▸ Exercise: Please take the entries below from the first line through the line containing "reaction | equation" and repeat them exactly, leaving out everything after.
== Segment start ==
Brevundimonas-naejangsanensis (paromita98/RECONSTRUCTION-OF-GENOME-SCALE-METABOLIC-MODEL): putrescine degradation III
Organism: Brevundimonas naejangsanensis
23 reactions and 5 genes.

reaction | equation | compartment | EC | gene rule | PMID
rxn00196_c0: 2,5-dioxopentanoate:NADP+ 5-oxidoreductase | H2O + NADP + 2,5-Dioxopentanoate <-> 2 H+ + NADPH + 2-Oxoglutarate | cytosol | 1.2.1.26 | NZ_CP032707_1_1326563_1327969 or NZ_CP032707_1_1634255_1632834 or NZ_CP032707_1_2027115_2025856 | -
rxn00506_c0: Acetaldehyde:NAD+ oxidoreductase | H2O + NAD + Acetaldehyde -> 2 H+ + NADH + Acetate | cytosol | 1.2.1.5 | NZ_CP032707_1_1326563_1327969 or NZ_CP032707_1_1634255_1632834 or NZ_CP032707_1_2027295_2025856 | -
rxn00653_c0: 3-aminopropanal:NAD+ oxidoreductase | 2 H+ + NADH + beta-Alanine <-> H2O + NAD + 3-Aminopropanal | cytosol | 1.2.1.5 | NZ_CP032707_1_1326563_1327969 or NZ_CP032707_1_1634255_1632834 or NZ_CP032707_1_2027295_2025856 | -
rxn01286_c0: D-Glyceraldehyde:NAD+ oxidoreductase | H2O + NAD + D-Glyceraldehyde -> 2 H+ + NADH + Glycerate | cytosol | 1.2.1.3, 1.1.1.70 | NZ_CP032707_1_1326563_1327969 or NZ_CP032707_1_1634255_1632834 or NZ_CP032707_1_2027295_2025856 | -
rxn01459_c0: 4-Aminobutyraldehyde:NAD+ oxidoreductase | H2O + NADP + 4-Aminobutanal -> 2 H+ + NADPH + GABA | cytosol | 1.2.1.3, 1.1.1.70 | NZ_CP032707_1_1326563_1327969 or NZ_CP032707_1_1634255_1632834 or NZ_CP032707_1_2027295_2025856 | -
rxn01851_c0: 4-aminobutanal:NAD+ 1-oxidoreductase | H2O + NAD + 4-Aminobutanal -> 2 H+ + NADH + GABA | cytosol | 1.2.1.3, 1.1.1.70 | NZ_CP032707_1_1326563_1327969 or NZ_CP032707_1_1634255_1632834 or NZ_CP032707_1_2027295_2025856 | -
rxn01937_c0: Indole-3-acetaldehyde:NAD+ oxidoreductase | H2O + NAD + Indoleacetaldehyde <-> 2 H+ + NADH + Indoleacetate | cytosol | 1.2.1.3, 1.1.1.70 | NZ_CP032707_1_1326563_1327969 or NZ_CP032707_1_1634255_1632834 or NZ_CP032707_1_2027295_2025856 | -
rxn02106_c0: 2-Propyn-1-al:NAD+ oxidoreductase | H2O + NAD + 2-Propyn-1-al <-> 2 H+ + NADH + Propynoate | cytosol | 1.2.1.3, 1.1.1.70 | NZ_CP032707_1_1326563_1327969 or NZ_CP032707_1_1634255_1632834 or NZ_CP032707_1_2027295_2025856 | -
rxn02122_c0: D-Glucuronolactone:NAD+ oxidoreductase | 2 H2O + NAD + Glucurone -> 3 H+ + NADH + D-Glucarate | cytosol | 1.2.1.3, 1.1.1.70 | NZ_CP032707_1_1326563_1327969 or NZ_CP032707_1_1634255_1632834 or NZ_CP032707_1_2027295_2025856 | -
rxn02350_c0: 4-Trimethylammoniobutanal:NAD+ 1-oxidoreductase | H2O + NAD + 4-Trimethylammoniobutanal <-> 2 H+ + NADH + gamma-butyrobetaine | cytosol | 1.2.1.47 | NZ_CP032707_1_1326563_1327969 or NZ_CP032707_1_1634273_1632831 or NZ_CP032707_1_2027115_2025856 | -
rxn02364_c0: 3,4-Dihydroxyphenylacetaldehyde:NAD+ oxidoreductase | H2O + NAD + Protocatechuatealdehyde <-> 2 H+ + NADH + Homoprotocatechuate | cytosol | 1.2.1.29 | NZ_CP032707_1_1326563_1327969 or NZ_CP032707_1_1634255_1632834 or NZ_CP032707_1_2027295_2025856 | -
rxn02729_c0: (S)-Methylmalonate semialdehyde:NAD+ oxidoreductase | H2O + NAD + 3-Oxo-2-methylpropanoate <-> 2 H+ + NADH + Methylmalonate | cytosol | 1.2.1.3, 1.1.1.70 | NZ_CP032707_1_1326563_1327969 or NZ_CP032707_1_1634255_1632834 or NZ_CP032707_1_2027295_2025856 | -
rxn02853_c0: Imidazole acetaldehyde:NAD+ oxidoreductase | H2O + NAD + Imidazole acetaldehyde <-> 2 H+ + NADH + 4-Imidazoleacetate | cytosol | 1.2.1.3, 1.1.1.70 | NZ_CP032707_1_1326563_1327969 or NZ_CP032707_1_1634255_1632834 or NZ_CP032707_1_2027295_2025856 | -
rxn03106_c0: 3alpha,7alpha-Dihydroxy-5beta-cholestan-26-al:NAD+ oxidoreductase | H2O + NAD + 3alpha,7alpha-Dihydroxy-5beta-cholestan-26-al <-> 2 H+ + NADH + 3alpha,7alpha-Dihydroxy-5beta-cholestanate | cytosol | 1.2.1.3, 1.1.1.70 | NZ_CP032707_1_1326563_1327969 or NZ_CP032707_1_1634255_1632834 or NZ_CP032707_1_2027295_2025856 | -
rxn03335_c0: 3,4-Dihydroxymandelaldehyde:NAD+ oxidoreductase | H2O + NAD + 3,4-Dihydroxymandelaldehyde <-> 2 H+ + NADH + Dihydroxymandelic acid | cytosol | 1.2.1.5 | NZ_CP032707_1_1326563_1327969 or NZ_CP032707_1_1634255_1632834 or NZ_CP032707_1_2027295_2025856 | -
rxn03343_c0: 3-Methoxy-4-hydroxyphenylglycolaldehyde:NAD+ oxidoreductase | H2O + NAD + 3-Methoxy-4-hydroxyphenylglycolaldehyde <-> 2 H+ + NADH + Vanillylmandelic acid | cytosol | 1.2.1.5 | NZ_CP032707_1_1326563_1327969 or NZ_CP032707_1_1634255_1632834 or NZ_CP032707_1_2027295_2025856 | -
rxn03354_c0: 5-Hydroxyindoleacetaldehyde:NAD+ oxidoreductase | H2O + NAD + 5-Hydroxyindoleacetaldehyde <-> 2 H+ + NADH + 5-Hydroxyindoleacetate | cytosol | 1.2.1.3, 1.1.1.70 | NZ_CP032707_1_1326563_1327969 or NZ_CP032707_1_1634255_1632834 or NZ_CP032707_1_2027295_2025856 | -
rxn03423_c0: N4-Acetylaminobutanal:NAD+ oxidoreductase | H2O + NAD + N4-Acetylaminobutanal <-> 2 H+ + NADH + 4-Acetamidobutanoate | cytosol | 1.2.1.3, 1.1.1.70 | NZ_CP032707_1_1326563_1327969 or NZ_CP032707_1_1634255_1632834 or NZ_CP032707_1_2027295_2025856 | -
rxn03598_c0: Chloroacetaldehyde:NAD+ oxidoreductase | H2O + NAD + 2-Chloroethanal <-> 2 H+ + NADH + Chloroacetic acid | cytosol | 1.2.1.3, 1.1.1.70 | NZ_CP032707_1_1326563_1327969 or NZ_CP032707_1_1634255_1632834 or NZ_CP032707_1_2027295_2025856 | -
rxn04234_c0: Aldehyde:NAD+ oxidoreductase | H2O + NAD + Perillaldehyde <-> 2 H+ + NADH + Perillic acid | cytosol | 1.2.1.3, 1.1.1.70 | NZ_CP032707_1_1326563_1327969 or NZ_CP032707_1_1634255_1632834 or NZ_CP032707_1_2027295_2025856 | -
rxn09975_c0: 1-octanal dehydrogenase (NAD+) | H2O + NAD + octanal <-> 2 H+ + NADH + octanoate | cytosol | 1.2.1.3, 1.1.1.70 | NZ_CP032707_1_1326563_1327969 or NZ_CP032707_1_1634255_1632834 or NZ_CP032707_1_2027295_2025856 | -
rxn19124_c0: fatty aldehyde dehydrogenase | H2O + NAD + 1-Octanal <-> 2 H+ + NADH + octanoate | cytosol | 1.2.1.3, 1.1.1.70 | NZ_CP032707_1_1326563_1327969 or NZ_CP032707_1_1634255_1632834 or NZ_CP032707_1_2027295_2025856 | -
rxn33160_c0: 3-Butyn-1-al:NAD+ oxidoreductase | H2O + NAD + 3-Butyn-1-al <-> 2 H+ + NADH + 3-Butynoate | cytosol | 1.2.1.3, 1.1.1.70 | NZ_CP032707_1_1326563_1327969 or NZ_CP032707_1_1634255_1632834 or NZ_CP032707_1_2027295_2025856 | -
One subsystem of 39778.224 (emmamglass/Bacterial_Pathogens_GENRE_Database), a genome-scale metabolic model of Veillonella dispar: 4 reactions and 4 genes.
The model file names no subsystems; reactions are grouped by the subsystem or pathway that their identifiers have in BiGG, VMH, KEGG or MetaCyc.

- 2,5-Dioxopentanoate + H2O + NADP <-> NADPH + 2-Oxoglutarate + 2 H+ in the cytosol. 2,5-dioxopentanoate:NADP+ 5-oxidoreductase (EC 1.2.1.26, 1.2.1.3), encoded by vdn:NCTC11831_01493.
- Ribitol 5-phosphate + CTP <-> CDP-ribitol + PPi in the cytosol. CTP:D-ribitol-5-phosphate cytidylyltransferase (EC 2.7.7.40), encoded by vdn:NCTC11831_01262.
- D-Altronate + NAD <-> D-Tagaturonate + NADH + H+ in the cytosol. D-Altronate:NAD+ 3-oxidoreductase (EC 1.1.1.58), encoded by sbu:SpiBuddy_3010.
- UTP + Glucose-1-phosphate <-> PPi + UDP-glucose in the cytosol. GALU (EC 2.7.7.9), encoded by vdn:NCTC11831_01290.

Subsystem: Pentose and glucuronate interconversions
== Segment end ==
▸ Answer space:
Brevundimonas-naejangsanensis (paromita98/RECONSTRUCTION-OF-GENOME-SCALE-METABOLIC-MODEL): putrescine degradation III
Organism: Brevundimonas naejangsanensis
23 reactions and 5 genes.

reaction | equation | compartment | EC | gene rule | PMID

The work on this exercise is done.